Cuando la estudiante de música de ojos tristes, Laura (Paula Beer), está involucrada en un accidente automovilístico que deja a su novio muerto por una horrible lesión en la cabeza, no muestra signos de trauma o dolor. De hecho, con la intimación de que estaba plagada de sufrimiento interior antes del evento, este momento parece haberla sacudido hacia una apariencia de razón tranquila. Betty (Barbara Auer), una mujer mayor que vive sola en una casa de campo en un carril tranquilo, es la primera en la escena, y llega a la ayuda de Laura a pesar de que ha sido arrojada de los restos con solo rasguños superficiales.
Siendo una película cristiana de Petzold, cada cuadro viene empapado en las frescas y claras aguas de ambigüedad, e incluso la manera muy específica y extraña en que ocurre el accidente lo deja abierto sobre si la misma Laura puede haberlo causado en un ataque de pique emocional. Luego se cierne, como fantasma, en la casa de Betty, donde le pregunta si puede quedarse por un tiempo indeterminado. Sin dudarlo, Betty lo deja, y te queda reflexionar por qué invitaría a un extraño discombobado a acompañar bajo su ala.
Obtenga más pequeñas mentiras blancas
Como de costumbre, Petzold atrae a una serie de inspiraciones artísticas y puntos de contacto, luego los riffs a su alrededor sin errar a nada como Déclassé como homenaje. El título de la película es una referencia a una pieza de Maurice Ravel que Laura está practicando para un recital y que se escucha varias veces en la radio del automóvil del hijo de Betty, Max (Enno Trebs), quien está perturbado en silencio por la decisión de su madre y la presencia de Laura. Como en las películas anteriores del director como 2007 Yella y 2014 Fénixla música actúa menos como un potenciador del estado de ánimo que un punto de activación para los recuerdos inactivos; Una herramienta hipnótica que desbloquea los recovecos cerrados de la psique, y que se aplica tanto a los personajes de la película como a la audiencia que observa.
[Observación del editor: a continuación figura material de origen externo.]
52. Nucleoside-Diphosphate Kinase (ATP:GDP), EC 2.7.4.6
   ATP + GDP ⇌ ADP + GTP  (cytosol)
   Genes: EC2860050_RS14015 or WP_000963837.1

53. Nucleoside-Diphosphate Kinase (ATP:DIDP), EC 2.7.4.6
   ATP + dIDP ⇌ ADP + dITP(4-)  (cytosol)
   Genes: WP_000963837.1

54. ATP:nucleoside-phosphate phosphotransferase
   ATP + Nucleoside phosphate ⇌ ADP + Nucleoside diphosphate  (cytosol)
   Genes: WP_001295237.1 or EC2860050_RS20515 or EC2860050_RS22905

55. 5-Nucleotidase (dAMP), EC 3.1.3.5, 3.1.3.89
   dAMP(2-) + H2O → 2-deoxyadenosine + phosphate  (cytosol)
   Genes: EC2860050_RS02245

56. Deoxyadenosine Deaminase, EC 3.5.4.4
   2-deoxyadenosine + H2O + H+ → Deoxyinosine + Ammonium  (cytosol)
   Genes: EC2860050_RS09455 or WP_001711896.1

57. 5-Nucleotidase (AMP), EC 3.1.3.5
   AMP + H2O → Adenosine + phosphate  (cytosol)
   Genes: EC2860050_RS02245

58. Adenosine Kinase, EC 2.7.1.20, 2.7.1.74
   Adenosine + ATP → ADP + AMP + H+  (cytosol)
   Genes: EC2860050_RS00495 or WP_001269520.1

59. 5-Nucleotidase (dGMP), EC 3.1.3.5, 3.1.3.89
   dGMP + H2O → Deoxyguanosine + phosphate  (cytosol)
   Genes: EC2860050_RS02245

60. 3, 5-Cyclic-Nucleotide Phosphodiesterase, EC 3.1.4.17, 3.1.4.35
   3,5-cyclic GMP(1-) + H2O → GMP + H+  (cytosol)
   Genes: EC2860050_RS17455 or EC2860050_RS26035

61. Guanylate Kinase (GMP:ATP), EC 2.7.4.8
   ATP + GMP ⇌ ADP + GDP  (cytosol)
   Genes: (WP_001295237.1 or EC2860050_RS20515 or EC2860050_RS22905) or (WP_001295237.1 or EC2860050_RS20515 or EC2860050_RS22905)

62. guanylate kinase (GMPdATP), EC 2.7.4.8
   dATP + GMP ⇌ dADP + GDP  (cytosol)
   Genes: EC2860050_RS22905 or EC2860050_RS20515 or WP_001295237.1

63. adenylate kinase (dATP)
   AMP + dATP ⇌ ADP + dADP  (cytosol)
   Genes: 1116021.3.445_17.peg

64. Nucleoside-Diphosphate Kinase (ATP:dADP), EC 2.7.4.6
   ATP + dADP ⇌ ADP + dATP  (cytosol)
   Genes: EC2860050_RS14015 or WP_000963837.1

65. ATP:AMP Phosphotransferase Ec:2.7.4.11
   ATP + dAMP(2-) ⇌ ADP + dADP  (cytosol)
   Genes: EC2860050_RS02215 or WP_001220233.1

66. GMP Reductase, EC 1.7.1.7
   GMP + 2 H+ + NADPH → IMP + NADP+ + Ammonium  (cytosol)
   Genes: 1116021.3.101.peg

67. Adenylosuccinate Synthase, EC 6.3.4.4
   L-aspartate + GTP + IMP → N6-(1,2-Dicarboxyethyl)-AMP + GDP + 2 H+ + phosphate  (cytosol)
   Genes: 1116021.3.4603.peg

68. IMP Dehydrogenase, EC 1.1.1.205
   H2O + IMP + NAD+ → H+ + NADH + Xanthosine 5-phosphate  (cytosol)
   Genes: 1116021.3.2762_19.peg

69. GMP Synthase, EC 6.3.5.2
   ATP + L-glutamine + H2O + Xanthosine 5-phosphate → AMP + L-glutamate + GMP + 2 H+ + Diphosphate  (cytosol)
   Genes: 1116021.3.2763_17.peg

70. 5-Nucleotidase (GMP), EC 3.1.3.5
   GMP + H2O → Guanosine + phosphate  (cytosol)
   Genes: EC2860050_RS02245

71. Guanosine ribohydrolase, EC 3.2.2.1
   Guanosine + H2O → Guanine + D-ribose  (cytosol)
   Genes: EC2860050_RS12335 or EC2860050_RS00120

72. guanosine kinase, EC 2.7.1.73
   ATP + Guanosine → ADP + GMP + H+  (cytosol)
   Genes: EC2860050_RS02230

73. Guanosine Aminohydrolase, EC 3.5.4.15
   Guanosine + H2O + H+ ⇌ Ammonium + xanthosine  (cytosol)
   Genes: EC2860050_RS11565

74. Xanthosine hydrolase, EC 3.2.2.8
   H2O + xanthosine → D-ribose + Xanthine  (cytosol)
   Genes: EC2860050_RS00120 or EC2860050_RS12335

75. 5-Nucleotidase (XMP), EC 3.1.3.5
   H2O + Xanthosine 5-phosphate → phosphate + xanthosine  (cytosol)
   Genes: EC2860050_RS02245

76. Ribonucleoside-Diphosphate Reductase (ADP), EC 1.17.4.1
   ADP + Reduced thioredoxin → dADP + H2O + Oxidized thioredoxin  (cytosol)
   Genes: EC2860050_RS12690 or (EC2860050_RS14945 and EC2860050_RS14950 and EC2860050_RS14940) or EC2860050_RS12685

77. Ribonucleoside-Diphosphate Reductase (GDP), EC 1.17.4.1
   GDP + Reduced thioredoxin → dGDP + H2O + Oxidized thioredoxin  (cytosol)
   Genes: EC2860050_RS12690 or (EC2860050_RS14940 and EC2860050_RS14950 and EC2860050_RS14945) or EC2860050_RS12685

78. Ribonucleoside-Diphosphate Reductase (UDP), EC 1.17.4.1
   Reduced thioredoxin + UDP → dUDP + H2O + Oxidized thioredoxin  (cytosol)
   Genes: EC2860050_RS12690 or (EC2860050_RS14945 and EC2860050_RS14950 and EC2860050_RS14940) or EC2860050_RS12685

79. ribonucleoside-triphosphate reductase (ATP), EC 1.17.4.2
   ATP + Reduced thioredoxin → dATP + H2O + Oxidized thioredoxin  (cytosol)
   Genes: EC2860050_RS23855

80. ribonucleoside-triphosphate reductase (GTP), EC 1.17.4.2
   GTP + Reduced thioredoxin → dGTP + H2O + Oxidized thioredoxin  (cytosol)
   Genes: EC2860050_RS23855

81. Sulfate Adenylyltransferase, EC 2.7.7.4
   ATP + H+ + sulfate → 5-adenylyl sulfate(2-) + Diphosphate  (cytosol)
   Genes: 1116021.3.3043_9.peg or 1116021.3.3044_10.peg

82. Adenylyl-Sulfate Kinase, EC 2.7.1.25
   5-adenylyl sulfate(2-) + ATP → ADP + H+ + Phosphoadenosine phosphosulfate  (cytosol)
   Genes: 1116021.3.3042.peg

83. Thymidine Kinase (ATP:Thymidine), EC 2.7.1.145, 2.7.1.21
   ATP + Thymidine → ADP + dTMP + H+  (cytosol)
   Genes: (EC2860050_RS07015 or WP_000068079.1) or WP_001173673.1

84. UMP Kinase, EC 2.7.4.14, 2.7.4.22, 2.7.4.4
   ATP + UMP ⇌ ADP + UDP  (cytosol)
   Genes: (EC2860050_RS02215 or WP_001220233.1) or (EC2860050_RS22905 or EC2860050_RS20515 or WP_001295237.1)

85. ITPcytidine 5-phosphotransferase, EC 2.7.4.14
   Cytidine + ITP(3-) → CMP + H+ + IDP(3-)  (cytosol)
   Genes: (EC2860050_RS04875 or WP_000125016.1) or (EC2860050_RS15735 or WP_000808376.1)

86. Nucleoside-Diphosphate Kinase (ATP:IDP), EC 2.7.4.6
   ATP + IDP(3-) ⇌ ADP + ITP(3-)  (cytosol)
   Genes: EC2860050_RS14015 or WP_000963837.1

Genes: EC2860050_RS23570, EC2860050_RS20675, WP_001065694.1, 1116021.3.445_17.peg, EC2860050_RS02215, WP_001220233.1, WP_001472584.1, EC2860050_RS21420, EC2860050_RS17570, EC2860050_RS00495, WP_001269520.1, EC2860050_RS17465, WP_000917117.1, 1116021.3.3042.peg, 1116021.3.4603.peg, EC2860050_RS11075, WP_001711924.1, EC2860050_RS00230, EC2860050_RS23575, EC2860050_RS17455, EC2860050_RS26035, EC2860050_RS15595, WP_000207685.1, WP_001712404.1, EC2860050_RS26265, EC2860050_RS18180, EC2860050_RS11790, WP_001295424.1, EC2860050_RS15735, WP_000808376.1, EC2860050_RS04875, WP_000125016.1, EC2860050_RS09455, WP_001711896.1, EC2860050_RS11785, WP_001234767.1, EC2860050_RS22905, EC2860050_RS20515, WP_001295237.1, EC2860050_RS05855, WP_001257000.1, EC2860050_RS07015, WP_000068079.1, WP_001173673.1, EC2860050_RS24915, WP_001712246.1, 1116021.3.101.peg, 1116021.3.2763_17.peg, EC2860050_RS12335, EC2860050_RS00120, EC2860050_RS02230, EC2860050_RS21275, WP_001299253.1, EC2860050_RS01260, EC2860050_RS16110, EC2860050_RS16115, EC2860050_RS16120, 1116021.3.2762_19.peg, WP_001114535.1, EC2860050_RS14015, WP_000963837.1, 1116021.3.2774_16.peg, EC2860050_RS02245, WP_000057067.1, EC2860050_RS15615, EC2860050_RS20525, EC2860050_RS12690, EC2860050_RS14945, EC2860050_RS14950, EC2860050_RS14940, EC2860050_RS12685, EC2860050_RS23855, 1116021.3.3043_9.peg, 1116021.3.3044_10.peg, 1116021.3.3131_20.peg, EC2860050_RS11565

Subsystem: Nucleotide interconversion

Otra alusión literaria furtivamente desplegada se produce en forma de ‘The Adventures of Tom Sawyer’ de Mark Twain, específicamente la fábula de cómo Tom se pone enredos sus compaderes no solo para pintar una cerca para él, sino que lo pagan por el placer. A Betty se le presenta por primera vez pintando la cerca en su jardín delantero, y le regala la historia a Laura cuando le pregunta si puede ayudar. Quizás lo haga para estar limpio desde el principio y admitir que puede estar explotando a su visitante para un motivo oculto oscuro (pero posiblemente benigno).
Como la historia de Miroirs No. 3 Se despliega con una lógica interna intratable y totalmente convincente, Petzold gravita hacia un giro que es demasiado señalizado y obvio para tener cualquier relación real sobre de qué se trata realmente la película. En cambio, sus ramificaciones colorean el intenso acto final en el que Betty y Laura tienen tiempo para reflexionar sobre sus experiencias y determinar cómo continuarán viviendo sus vidas. Y, lo que es más importante, ¿aprenderán no caer en las mismas trampas que lo hicieron la primera vez? ¿Se encuentra este casualidad en el que los dos protagonistas pueden habitar los roles de los sustitutos emocionales entre sí en realidad proporcionan una forma de terapia performativa y consolación? ¿O es Laura, como en la vieja película de Otto Preminger, solo una sirena fantasmal que transfiere a todos los que la conocen? (La cerveza incluso se ve idéntica a Gene Tierney, ¿no?)
Todo lo cual es decir, nadie, absolutamente nadie lo está haciendo como Petzold. Al igual que con la pieza de Ravel titular, este es un trabajo melifluo, melodioso y misterioso en igual medida. Una cerveza similar a una esfinge, una vez más, parece conectarse con su director en un nivel que trasciende al uso puramente profesional, y a través de su uso económico pero contundente del lenguaje corporal y la expresión, se asegura de que la película se adhiera perfectamente a los inmaculados cálculos de Petzold.